Voice search is the ultimate test for your content. If your answer is good enough to be read aloud in a single sentence while remaining complete and accurate, then you have content that also excels in every other AI channel.

Key takeaways

  • Voice assistants typically give a single answer to a question, making only "position zero" count and voice search an extreme form of AEO.
  • Siri uses Google or Bing plus Wikipedia; Google Assistant relies on Google's search index and Gemini; Alexa uses Bing as its primary web search source.
  • Speakable Schema.org markup helps voice assistants select suitable fragments for spoken answers.
  • Conversational language, direct answers in 30 to 50 words and FAQ structures are the pillars of voice search optimization.
  • Multimodal voice assistants combine speech with visual output, making images, tables and visual structure part of your optimization.
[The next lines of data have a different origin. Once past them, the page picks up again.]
74. IPS phospholipase C, EC 3.1.4.-
   H2O + inositol-P-ceramide B' (C26) -> 1D-myo-inositol 1-phosphate + ceramide-2' (C26)  (endoplasmic reticulum)
   Genes: ISC1 [A0A0L8RKI5_SACEU]

75. IPS phospholipase C, EC 3.1.4.-
   H2O + inositol-P-ceramide B (C24) -> 1D-myo-inositol 1-phosphate + ceramide-2 (C24)  (endoplasmic reticulum)
   Genes: ISC1 [A0A0L8RKI5_SACEU]

76. IPS phospholipase C, EC 3.1.4.-
   H2O + inositol-P-ceramide B (C26) -> 1D-myo-inositol 1-phosphate + ceramide-2 (C26)  (endoplasmic reticulum)
   Genes: ISC1 [A0A0L8RKI5_SACEU]

77. IPS phospholipase C, EC 3.1.4.-
   H2O + inositol-P-ceramide C (C24) -> 1D-myo-inositol 1-phosphate + ceramide-3 (C24)  (endoplasmic reticulum)
   Genes: ISC1 [A0A0L8RKI5_SACEU]

78. IPS phospholipase C, EC 3.1.4.-
   H2O + inositol-P-ceramide C (C26) -> 1D-myo-inositol 1-phosphate + ceramide-3 (C26)  (endoplasmic reticulum)
   Genes: ISC1 [A0A0L8RKI5_SACEU]

79. IPS phospholipase C, EC 3.1.4.-
   H2O + inositol-P-ceramide D (C24) -> 1D-myo-inositol 1-phosphate + ceramide-4 (C24)  (endoplasmic reticulum)
   Genes: ISC1 [A0A0L8RKI5_SACEU]

80. IPS phospholipase C, EC 3.1.4.-
   H2O + inositol-P-ceramide D (C26) -> 1D-myo-inositol 1-phosphate + ceramide-4 (C26)  (endoplasmic reticulum)
   Genes: ISC1 [A0A0L8RKI5_SACEU]

81. serine palmitotransferase, EC 2.3.1.50
   L-serine + palmitoyl-CoA -> 3-ketosphinganine + CO2 + CoA  (endoplasmic reticulum)
   Genes: LCB2 [A0A0L8RN78_SACEU] and LCB1 [A0A0L8RDV6_SACEU]

82. 3-dehydrosphinganine reductase, EC 1.1.1.102
   3-ketosphinganine + 2 H+ + NADPH -> NADP(+) + sphinganine  (endoplasmic reticulum)
   Genes: TSC10 [A0A0L8RN39_SACEU]

Genes: TSC10, SUR2, LAG1, LIP1, LAC1, YDC1, ISC1, YPC1, DPL1, LCB2, LCB1, LCB3, YSR3, LCB5, LCB4

Subsystem: Sphingolipid metabolism
ADGRG1
Organism: Bos taurus

Ligands in cell-cell communication lists:
- COL3A1 (Collagen alpha-1(III) chain): listed by ConnectomeDB2025; inferred from the human pair; PMID 21768377
- TGM2 (Protein-glutamine gamma-glutamyltransferase 2): listed by ConnectomeDB2025; inferred from the human pair; PMID 16757564
Lipid metabolism > glycerolipid biosynthesis > phosphatidate
Brassica oleracea, MapMan bin assignment (PLAZA 5.0)

Identifier: 5.2.1
Parent terms: is a Lipid metabolism > glycerolipid biosynthesis
Child terms with annotated genes: Lipid metabolism > glycerolipid biosynthesis > phosphatidate > plastidial phosphatidate biosynthesis (4); Lipid metabolism > glycerolipid biosynthesis > phosphatidate > endoplasmic reticulum phosphatidate biosynthesis (21); Lipid metabolism > glycerolipid biosynthesis > phosphatidate > mitochondrial lysophosphatidate biosynthesis (4); Lipid metabolism > glycerolipid biosynthesis > phosphatidate > diacylglycerol kinase (12); Lipid metabolism > glycerolipid biosynthesis > phosphatidate > lyso-glycerophospholipid acyltransferase (2)

Lipid metabolism > glycerolipid biosynthesis > phosphatidate > plastidial phosphatidate biosynthesis (4):
BolC4t28348H, BolC5t31883H, BolC7t46261H, BolC8t47999H

Lipid metabolism > glycerolipid biosynthesis > phosphatidate > endoplasmic reticulum phosphatidate biosynthesis (21):
BolC3t17277H, BolC8t52888H, BolC5t34617H, BolC4t25032H, BolC9t52970H, BolC6t37621H, BolC4t21920H, BolC1t05315H, BolC6t38415H, BolC1t04490H, BolC5t34336H, BolC2t09257H, BolC9t58209H, BolC4t28148H, BolC8t50923H, BolC3t21312H, BolC3t15155H, BolC5t28833H, BolC4t22565H, BolC5t33387H, BolC1t00356H

Lipid metabolism > glycerolipid biosynthesis > phosphatidate > mitochondrial lysophosphatidate biosynthesis (4):
- BolC3t16107H
- BolC5t28901H
- BolC5t29249H
- BolC9t53086H

Lipid metabolism > glycerolipid biosynthesis > phosphatidate > diacylglycerol kinase (12):
- BolC8t51756H
- BolC2t06296H
- BolC3t12935H
- BolC7t46072H
- BolC7t40791H
- BolC2t12366H
- BolC9t54318H
- BolC8t48738H
- BolC3t13926H
- BolC1t00859H
- BolC9t54443H
- BolC3t18525H

Lipid metabolism > glycerolipid biosynthesis > phosphatidate > lyso-glycerophospholipid acyltransferase (2):
BolC6t40275H, BolC2t09600H
complex N-linked glycan biosynthesis (plants) in Undaria pinnatifida
Subsystem of phaeogem Undaria pinnatifida, a genome-scale metabolic model of Undaria pinnatifida. It holds 3 reactions and 3 genes.

1. 2.4.1.101-RXN
   UDP-N-acetyl-α-D-glucosamine + Man5(GlcNAc)2-[protein] (isomer 5A1,2) => H+ + Man5(GlcNAc)3-[protein] + UDP  (cytosol)
   Genes: (UNPIN0072CG0180) or (UNPIN1806CG0010)

2. RXN-19009
   GDP-β-L-fucose + a β-D-GlcNAc-(1→2)-α-D-Man-(1→3)-[β-D-GlcNAc-(1→2)-α-D-Man-(1→6)]-[β-D-Xyl-(1→2)]-β-D-Man-(1→4)-β-D-GlcNAc-(1→4)-β-D-GlcNAc}-N-Asn-[protein] => a β-D-GlcNAc-(1→2)-α-D-Man-(1→3)-[β-D-GlcNAc-(1→2)-α-D-Man-(1→6)]-[β-D-Xyl-(1→2)]-β-D-Man-(1→4)-β-D-GlcNAc-(1→4)-[α-L-Fuc-(1→3)]-β-D-GlcNAc}-N-Asn-[protein] + H+ + GDP  (cytosol)
   Genes: UNPIN1534CG0020

3. RXN-19011
   2 GDP-β-L-fucose + a β-D-Gal-(1→3)-β-D-GlcNAc-(1→2)-α-D-Man-(1→3)-[β-D-Gal-(1→3)-β-D-GlcNAc-(1→2)-α-D-Man-(1→6)]-[β-D-Xyl-(1→2)]-β-D-Man-(1→4)-β-D-GlcNAc-(1→4)-[α-L-Fuc-(1→3)]-β-D-GlcNAc-N-Asn-[protein] => a β-D-Gal-(1→3)-[α-L-Fuc-(1→4)]-β-D-GlcNAc-(1→2)-α-D-Man-(1→3)-[β-D-Gal-(1→3)-[α-L-Fuc-(1→4)]-β-D-GlcNAc-(1→2)-α-D-Man-(1→6)]-[β-D-Xyl-(1→2)]-β-D-Man-(1→4)-β-D-GlcNAc-(1→4)-[α-L-Fuc-(1→3)]-β-D-GlcNAc-N-Asn-[protein] + 2 GDP + 2 H+  (cytosol)
   Genes: UNPIN1534CG0020

Genes: UNPIN0072CG0180, UNPIN1806CG0010, UNPIN1534CG0020
# Valine, leucine and isoleucine biosynthesis - Serratia rhizosphaerae
KEGG pathway srhz00290
Organism: Serratia rhizosphaerae (Prokaryotes > Bacteria > Enterobacteria > Serratia)
Class: Metabolism > Amino acid metabolism

## Valine/isoleucine biosynthesis, pyruvate => valine / 2-oxobutanoate => isoleucine (module M00019, complete in this genome)
1. Pyruvate => (S)-2-Acetolactate. (S)-2-Acetolactate + CO2 <=> 2 Pyruvate (R00226, EC 2.2.1.6). Catalysed by acetolactate synthase I/II/III large subunit: ilvI (FO014_06335), ilvB (FO014_06415), FO014_10905, FO014_14955, alsS (FO014_17230), FO014_17920; acetolactate synthase I/III small subunit: ilvN (FO014_06330), ilvN (FO014_06420); acetolactate synthase II small subunit: ilvM (FO014_10910).
2. (S)-2-Acetolactate <=> 3-Hydroxy-3-methyl-2-oxobutanoic acid (R05071, EC 1.1.1.86). Catalysed by ketol-acid reductoisomerase: ilvC (FO014_10945).
3. 3-Hydroxy-3-methyl-2-oxobutanoic acid <=> (R)-2,3-Dihydroxy-3-methylbutanoate. (R)-2,3-Dihydroxy-3-methylbutanoate + NADP+ <=> 3-Hydroxy-3-methyl-2-oxobutanoic acid + NADPH + H+ (R04440, EC 1.1.1.86). Catalysed by ketol-acid reductoisomerase: ilvC.
* Alternative to steps 2-3: (S)-2-Acetolactate => (R)-2,3-Dihydroxy-3-methylbutanoate. (R)-2,3-Dihydroxy-3-methylbutanoate + NADP+ <=> (S)-2-Acetolactate + NADPH + H+ (R04439, EC 1.1.1.86). Catalysed by ketol-acid reductoisomerase: ilvC.
4. (R)-2,3-Dihydroxy-3-methylbutanoate => 3-Methyl-2-oxobutanoic acid. (R)-2,3-Dihydroxy-3-methylbutanoate <=> 3-Methyl-2-oxobutanoic acid + H2O (R04441, EC 4.2.1.9). Catalysed by dihydroxy-acid dehydratase: ilvD (FO014_10920).
5. 3-Methyl-2-oxobutanoic acid => L-Valine. L-Valine + 2-Oxoglutarate <=> 3-Methyl-2-oxobutanoic acid + L-Glutamate (R01214, EC 2.6.1.42). Catalysed by branched-chain amino acid aminotransferase: FO014_10915.
6. New starting compound: 2-Oxobutanoate => (S)-2-Aceto-2-hydroxybutanoate. Pyruvate + 2-Oxobutanoate <=> (S)-2-Aceto-2-hydroxybutanoate + CO2 (R08648, EC 2.2.1.6). Catalysed by acetolactate synthase I/II/III large subunit: ilvI, ilvB, FO014_10905, FO014_14955, alsS, FO014_17920; acetolactate synthase I/III small subunit: ilvN; acetolactate synthase II small subunit: ilvM.
7. (S)-2-Aceto-2-hydroxybutanoate <=> (R)-3-Hydroxy-3-methyl-2-oxopentanoate (R05069, EC 1.1.1.86). Catalysed by ketol-acid reductoisomerase: ilvC.
8. (R)-3-Hydroxy-3-methyl-2-oxopentanoate <=> (R)-2,3-Dihydroxy-3-methylpentanoate. (R)-2,3-Dihydroxy-3-methylpentanoate + NADP+ <=> (R)-3-Hydroxy-3-methyl-2-oxopentanoate + NADPH + H+ (R05068, EC 1.1.1.86). Catalysed by ketol-acid reductoisomerase: ilvC.
9. (R)-2,3-Dihydroxy-3-methylpentanoate => (S)-3-Methyl-2-oxopentanoic acid. (R)-2,3-Dihydroxy-3-methylpentanoate <=> (S)-3-Methyl-2-oxopentanoic acid + H2O (R05070, EC 4.2.1.9). Catalysed by dihydroxy-acid dehydratase: ilvD.
10. (S)-3-Methyl-2-oxopentanoic acid => L-Isoleucine. L-Isoleucine + 2-Oxoglutarate <=> (S)-3-Methyl-2-oxopentanoic acid + L-Glutamate (R02199, EC 2.6.1.42). Catalysed by branched-chain amino acid aminotransferase: FO014_10915.

## Leucine biosynthesis, 2-oxoisovalerate => 2-oxoisocaproate (module M00432, complete in this genome)
1. 3-Methyl-2-oxobutanoic acid + Acetyl-CoA => alpha-Isopropylmalate. alpha-Isopropylmalate + CoA <=> Acetyl-CoA + 3-Methyl-2-oxobutanoic acid + H2O (R01213, EC 2.3.3.13). Catalysed by 2-isopropylmalate synthase: leuA (FO014_06355), FO014_21050.
2. alpha-Isopropylmalate <=> (2R,3S)-3-Isopropylmalate. alpha-Isopropylmalate <=> 2-Isopropylmaleate + H2O (R03968, EC 4.2.1.33). Catalysed by 3-isopropylmalate/(R)-2-methylmalate dehydratase large subunit: leuC (FO014_06365); 3-isopropylmalate/(R)-2-methylmalate dehydratase small subunit: leuD (FO014_06370). Then: (2R,3S)-3-Isopropylmalate <=> 2-Isopropylmaleate + H2O (R04001, EC 4.2.1.33). Catalysed by 3-isopropylmalate/(R)-2-methylmalate dehydratase large subunit: leuC; 3-isopropylmalate/(R)-2-methylmalate dehydratase small subunit: leuD.
3. (2R,3S)-3-Isopropylmalate => 4-Methyl-2-oxopentanoate. (2R,3S)-3-Isopropylmalate + NAD+ <=> (2S)-2-Isopropyl-3-oxosuccinate + NADH + H+ (R04426, EC 1.1.1.85). Catalysed by 3-isopropylmalate dehydrogenase: leuB (FO014_06360). Then: 4-Methyl-2-oxopentanoate + CO2 <=> (2S)-2-Isopropyl-3-oxosuccinate (R01652). Non-enzymatic.

## Isoleucine biosynthesis, pyruvate => 2-oxobutanoate (module M00535, partly present)
1. Pyruvate => (R)-2-Methylmalate. Reaction R07399. No gene of this genome is placed on this step.
2. (R)-2-Methylmalate => 2-Methylmaleate. (R)-2-Methylmalate <=> 2-Methylmaleate + H2O (R03896, EC 4.2.1.35). Catalysed by 3-isopropylmalate/(R)-2-methylmalate dehydratase large subunit: leuC; 3-isopropylmalate/(R)-2-methylmalate dehydratase small subunit: leuD.
3. 2-Methylmaleate => D-erythro-3-Methylmalate. 2-Methylmaleate + H2O <=> D-erythro-3-Methylmalate (R03898, EC 4.2.1.35). Catalysed by 3-isopropylmalate/(R)-2-methylmalate dehydratase large subunit: leuC; 3-isopropylmalate/(R)-2-methylmalate dehydratase small subunit: leuD.
4. D-erythro-3-Methylmalate => 2-Oxobutanoate. 2-Oxobutanoate + CO2 + NADH + H+ <=> D-erythro-3-Methylmalate + NAD+ (R00994, EC 1.1.1.85). Catalysed by 3-isopropylmalate dehydrogenase: leuB.

## Further reactions
* L-Threonine => 2-Oxobutanoate. L-Threonine <=> 2-Oxobutanoate + Ammonia (R00996, EC 4.3.1.19). Catalysed by threonine dehydratase: FO014_09930, ilvA (FO014_10925), eutB (FO014_21970).
* 3-Methyl-2-oxobutanoic acid <=> L-Valine. L-Valine + Pyruvate <=> 3-Methyl-2-oxobutanoic acid + L-Alanine (R01215, EC 2.6.1.66). Catalysed by valine--pyruvate aminotransferase: FO014_09870; alanine-synthesizing transaminase: FO014_17840.
* L-Leucine <=> 4-Methyl-2-oxopentanoate. L-Leucine + 2-Oxoglutarate <=> 4-Methyl-2-oxopentanoate + L-Glutamate (R01090, EC 2.6.1.42). Catalysed by branched-chain amino acid aminotransferase: FO014_10915.

## Modules complete in this genome
* Valine/isoleucine biosynthesis, pyruvate => valine / 2-oxobutanoate => isoleucine (M00019)
* Isoleucine biosynthesis, threonine => 2-oxobutanoate => isoleucine (M00570)
* Leucine biosynthesis, 2-oxoisovalerate => 2-oxoisocaproate (M00432)
Target: Sorcs2
Organism: Mus musculus (translated from human by orthology)
Evidence: text mining, prediction, high-throughput screens or automatic expansion of pathway diagrams; not curated as such by hand
Identifier: Q9EPR5
Protein name: VPS10 domain-containing receptor SorCS2

Text-mined or predicted regulation:
1. Transcription factors without a cited paper, each regulates transcription of Sorcs2: Arnt, Ascl1, Foxp2, Grhl2, Hoxa9, Hsf1, Kdm5b, Klf9, Myod1, Nfic, Nr2f1, Pax8, Smad3, Tp63, Usf1, Zfp273, Zfp457, Zfp58, Zfp595, Zfp708, Zfp738, Zfp85, Znf728 [ReMap, DoRothEA confidence D]; Cebpa, E2f1, Egr1, Esr1, Fos, Foxa1, Gata2, Hnf4a, Mitf, Runx1, Sox2, Stat1, Tal1 [PAZAR, DoRothEA confidence D]; Ctcf [ENCODE-proximal, HOCOMOCO, JASPAR, PAZAR, ReMap, DoRothEA confidence B]; Tfap2c, Tp53, Znf263 [PAZAR, ReMap, DoRothEA confidence B]
O-Antigen repeat unit biosynthesis - Bacillus zhangzhouensis
KEGG pathway bzh00542
Organism: Bacillus zhangzhouensis (Prokaryotes > Bacteria > Bacilli > Bacillus)
Only part of this genome's gene assignments is listed here.
Class: Metabolism > Glycan biosynthesis and metabolism

[Genes]
  NF868_14940: undecaprenyl/decaprenyl-phosphate alpha-N-acetylglucosaminyl 1-phosphate transferase [K02851; EC 2.7.8.33, 2.7.8.35]
Osmoregulated periplasmic glucan (OPG) biosynthesis in Ramlibacter tataouinensis

Class: Glycan metabolism. Proteins placed by automatic annotation (unreviewed entries).

Other members. Genes: UC35_05620 (A0A127JZ66)
Osmoregulated periplasmic glucan (OPG) biosynthesis in Corallococcus sicarius

Class: Glycan metabolism. Proteins placed by automatic annotation (unreviewed entries).

Other members. Genes: D7X12_26345 (A0A3A8NGE4)
Mixed, incl. Death-like domain superfamily, and Mannan endo-1,4-beta-mannosidase activity: Ahy_B10g100494, Ahy_B09g095700, Ahy_B08g093984, Ahy_B07g087344, Ahy_B03g062259, Ahy_B03g065190, Ahy_B03g067971, Ahy_B03g068455, Ahy_B03g068609, Ahy_A10g047173, Ahy_A09g042254, Ahy_A09g043840, Ahy_A04g018691, Ahy_A03g016411, Ahy_A01g001381, Ahy_A01g001606, Ahy_A01g004222
Mixed, incl. Death-like domain superfamily, and Sterile alpha motif.: Ahy_B09g095700, Ahy_B08g093984, Ahy_B03g062259, Ahy_B03g067971, Ahy_B03g068609, Ahy_A09g042254, Ahy_A03g016411
Mixed, incl. Protein PHYTOCHROME KINASE SUBSTRATE, and PAC motif: Ahy_B10g100494, Ahy_B07g087344, Ahy_B03g068455, Ahy_A10g047173, Ahy_A01g004222
Mixed, incl. Domain of unknown function DUF1664, and Heat shock factor: Ahy_B09g096316, Ahy_A09g041667, Ahy_A09g042237, Ahy_A05g025761, Ahy_A03g010227, Ahy_A03g010782, Ahy_A01g000454
Wybutosine metabolic process, and tRNA (guanine(37)-N(1))-methyltransferase activity: A0A444WQB6, Ahy_B07g088693, Ahy_B07g088701, Ahy_B07g088698, Ahy_B06g080885, Ahy_B06g085617, Ahy_B06g085618, Ahy_B06g085918, Ahy_B06g085970, Ahy_B06g085972, Ahy_B06g086047, Ahy_B06g086048, Ahy_B06g086076, Ahy_B06g086075, Ahy_B06g086078, Ahy_B05g077677, Ahy_B04g072428, Ahy_B03g068354, Ahy_B03g068694, Ahy_B02g057244, Ahy_B02g059859, Ahy_B01g052486, Ahy_B01g052488, Ahy_B01g052493, Ahy_B01g054088, Ahy_A09g046536, Ahy_A08g037457, Ahy_A08g037685, Ahy_A07g031355, Ahy_A06g026524, Ahy_A06g027272, Ahy_A06g030488, Ahy_A06g030486, Ahy_A06g030894, Ahy_A06g030895, Ahy_A05g024475, Ahy_A03g010132, Ahy_A03g010122, Ahy_A03g011570, Ahy_A03g013999, Ahy_A03g016721, Ahy_A02g006604, Ahy_A02g006603, Ahy_A02g006602, Ahy_A01g000342, Ahy_A01g002555, Ahy_A01g004696, Ahy_A01g004832
Wybutosine metabolic process, and tRNA (guanine(37)-N(1))-methyltransferase activity: A0A444WQB6, Ahy_B07g088693, Ahy_B07g088701, Ahy_B07g088698, Ahy_B06g080885, Ahy_B06g085617, Ahy_B06g085618, Ahy_B06g085918, Ahy_B06g085970, Ahy_B06g085972, Ahy_B06g086048, Ahy_B06g086076, Ahy_B06g086075, Ahy_B05g077677, Ahy_B04g072428, Ahy_B03g068694, Ahy_B02g057244, Ahy_B02g059859, Ahy_B01g052486, Ahy_B01g052488, Ahy_B01g052493, Ahy_B01g054088, Ahy_A09g046536, Ahy_A08g037457, Ahy_A08g037685, Ahy_A07g031355, Ahy_A06g027272, Ahy_A06g030486, Ahy_A06g030894, Ahy_A05g024475, Ahy_A03g010122, Ahy_A03g013999, Ahy_A02g006604, Ahy_A02g006603, Ahy_A02g006602, Ahy_A01g000342, Ahy_A01g002555, Ahy_A01g004696, Ahy_A01g004832
Wybutosine metabolic process, and tRNA (guanine(37)-N(1))-methyltransferase activity: A0A444WQB6, Ahy_B07g088693, Ahy_B07g088701, Ahy_B06g080885, Ahy_B06g085617, Ahy_B06g085618, Ahy_B06g085918, Ahy_B06g085970, Ahy_B06g085972, Ahy_B06g086076, Ahy_B06g086075, Ahy_B05g077677, Ahy_B04g072428, Ahy_B03g068694, Ahy_B02g057244, Ahy_B02g059859, Ahy_B01g052488, Ahy_B01g052493, Ahy_B01g054088, Ahy_A08g037457, Ahy_A08g037685, Ahy_A07g031355, Ahy_A06g027272, Ahy_A06g030486, Ahy_A05g024475, Ahy_A03g010122, Ahy_A03g013999, Ahy_A02g006604, Ahy_A02g006603, Ahy_A02g006602, Ahy_A01g000342, Ahy_A01g002555, Ahy_A01g004696, Ahy_A01g004832
Mixed, incl. tRNA (guanine(37)-N(1))-methyltransferase activity, and RMND1/Sif2-Sif3/Mrx10, DUF155: A0A444WQB6, Ahy_B06g080885, Ahy_B06g085618, Ahy_B06g086075, Ahy_B05g077677, Ahy_B04g072428, Ahy_B02g057244, Ahy_B02g059859, Ahy_A08g037457, Ahy_A08g037685, Ahy_A06g027272, Ahy_A05g024475, Ahy_A02g006604, Ahy_A02g006603, Ahy_A02g006602, Ahy_A01g000342
tRNA (guanine(37)-N(1))-methyltransferase activity, and RMND1/Sif2-Sif3/Mrx10, DUF155: Ahy_B06g080885, Ahy_B06g085618, Ahy_B05g077677, Ahy_B02g057244, Ahy_B02g059859, Ahy_A08g037457, Ahy_A05g024475, Ahy_A02g006604, Ahy_A02g006603, Ahy_A02g006602, Ahy_A01g000342
RMND1/Sif2-Sif3/Mrx10, DUF155, and tRNA (guanine(37)-N(1))-methyltransferase activity: Ahy_B06g080885, Ahy_B05g077677, Ahy_B02g059859, Ahy_A05g024475, Ahy_A02g006603, Ahy_A01g000342
Adenosine deaminase/editase, and tRNA (guanine(37)-N(1))-methyltransferase activity: Ahy_B06g085618, Ahy_B02g057244, Ahy_A08g037457, Ahy_A02g006604, Ahy_A02g006602
tRNA pseudouridine synthase Pus10-like, and Glycine cleavage H-protein: A0A444WQB6, Ahy_B06g086075, Ahy_B04g072428, Ahy_A08g037685, Ahy_A06g027272
Wybutosine metabolic process, and Protein-L-isoaspartate(D-aspartate) O-methyltransferase: Ahy_B07g088693, Ahy_B07g088701, Ahy_B06g085970, Ahy_B06g086076, Ahy_B03g068694, Ahy_B01g052488, Ahy_B01g052493, Ahy_B01g054088, Ahy_A07g031355, Ahy_A06g030486, Ahy_A03g010122, Ahy_A03g013999, Ahy_A01g002555, Ahy_A01g004696
Protein-L-isoaspartate(D-aspartate) O-methyltransferase, and S-adenosyl-L-methionine-dependent tRNA 4-demethylwyosine synthase: Ahy_B07g088693, Ahy_B06g085970, Ahy_B03g068694, Ahy_B01g054088, Ahy_A07g031355, Ahy_A03g010122, Ahy_A03g013999, Ahy_A01g002555, Ahy_A01g004696
Wybutosine metabolic process, and PPR repeat: Ahy_B03g068354, Ahy_A06g026524, Ahy_A06g030488, Ahy_A03g011570, Ahy_A03g016721
DTW domain-containing protein DTWD2/TAPT: Ahy_B07g088657, Ahy_B06g080265, Ahy_A10g048737, Ahy_A07g031313, Ahy_A06g026782
Mixed, incl. Protein arginylation, and Protein oxidation: Ahy_B10g102695, Ahy_B10g102696, Ahy_B10g105157, Ahy_B10g105457, Ahy_B06g081234, Ahy_B05g073799, Ahy_A04g017689, Ahy_B02g060282, Ahy_A10g047707, Ahy_A10g047949, Ahy_A10g049731, Ahy_A10g049732, Ahy_A09g046765, Ahy_A07g031010, Ahy_A03g015524, Ahy_A02g007757
Mixed, incl. Protein arginylation, and N-terminal glutamine amidase: Ahy_B10g102695, Ahy_B10g102696, Ahy_B10g105457, Ahy_B06g081234, Ahy_B05g073799, Ahy_A04g017689, Ahy_B02g060282, Ahy_A10g049731, Ahy_A10g049732, Ahy_A03g015524, Ahy_A02g007757
N-terminal glutamine amidase, and N-end aminoacyl transferase, N-terminal: Ahy_B10g102695, Ahy_B05g073799, Ahy_B02g060282, Ahy_A03g015524, Ahy_A02g007757
Mixed, incl. Transport and Golgi organisation 2, and Thioredoxin-like: A0A444WNW4, A0A444WP85, A0A444WQ61, Ahy_B10g102408, Ahy_B09g099452, Ahy_B08g093690, Ahy_B06g080769, Ahy_B06g085127, Ahy_B05g078968, Ahy_B04g069972, Ahy_B04g070541, Ahy_B03g062773, Ahy_B03g062769, Ahy_B03g063099, Ahy_B03g064063, Ahy_B03g066051, Ahy_B02g060226, Ahy_B01g053069, Ahy_B01g055052, Ahy_B01g055124, Ahy_A10g049898, Ahy_A08g037453, Ahy_A08g037695, Ahy_A08g038398, Ahy_A07g033548, Ahy_A07g033713, Ahy_A07g034750, Ahy_A07g035627, Ahy_A07g036337, Ahy_A06g027179, Ahy_A06g029821, Ahy_A06g030025, Ahy_A04g020311, Ahy_A04g020442, Ahy_A03g011098, Ahy_A03g011099, Ahy_A03g011425, Ahy_A03g014145, Ahy_A03g014428, Ahy_A02g006839, Ahy_A01g001455, Ahy_A01g001545
Mixed, incl. Thioredoxin-like, and Villin headpiece: A0A444WP85, A0A444WQ61, Ahy_B10g102408, Ahy_B09g099452, Ahy_B08g093690, Ahy_B06g085127, Ahy_B04g069972, Ahy_B03g062773, Ahy_B03g062769, Ahy_B03g064063, Ahy_B03g066051, Ahy_B02g060226, Ahy_B01g055052, Ahy_B01g055124, Ahy_A10g049898, Ahy_A08g037453, Ahy_A08g037695, Ahy_A07g033713, Ahy_A07g034750, Ahy_A06g030025, Ahy_A04g020442, Ahy_A03g011099, Ahy_A03g014145, Ahy_A03g014428, Ahy_A02g006839, Ahy_A01g001455, Ahy_A01g001545
Thioredoxin-like, and Villin headpiece: Ahy_B09g099452, Ahy_B06g085127, Ahy_B03g062773, Ahy_B03g062769, Ahy_B01g055052, Ahy_A08g037695, Ahy_A07g034750, Ahy_A06g030025, Ahy_A04g020442, Ahy_A03g011099, Ahy_A03g014145, Ahy_A01g001545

Frequently asked questions

Which voice assistant is most important to optimize for?

That depends on your target audience. In the Netherlands, Google Assistant is used most via Android phones, followed by Siri on Apple devices. Alexa has a growing presence via Echo devices in households. If you serve a broad audience, it is best to optimize for all three. The good news is that the underlying principles are largely the same.

Direct measurement of voice search traffic is unfortunately limited. Voice assistants do not always send a recognizable referrer. Indirect indicators include: an increase in long-tail search traffic, a rise in question-based queries in Search Console and more traffic to FAQ pages. Some analytics tools are beginning to offer voice search segments, but the technology is still developing.

No, you do not need to create separate content. Voice search optimization strongly overlaps with good AEO practices. The extra steps are: adding FAQ sections with natural question sentences, optimizing the first sentence of sections as a concise answer, implementing Speakable markup and making your writing style more conversational. These are additions to your existing content, not replacements.

Does language play a role in voice search optimization?

Absolutely. Voice search is inherently language-bound. Spoken questions follow the natural speech patterns of the user's language. In Dutch, those patterns are different from English. Ensure that your Dutch-language content is written in natural, spoken Dutch. Avoid jargon and use the wordings that your target audience would actually speak.

What is Speakable schema and which voice assistants support it?

Speakable is a Schema.org property that indicates which sections of your page are suitable for voice assistants to read aloud. You specify this via CSS selectors or XPath expressions. Google officially supports Speakable for Google Assistant and Google News. Other voice assistants do not formally support it yet, but providing clearly marked, readable sections improves the chance that each platform selects the right passage.

The future of search is spoken. Websites that start with voice search optimization now are building a lead that becomes increasingly difficult to close as voice assistants become smarter and more popular.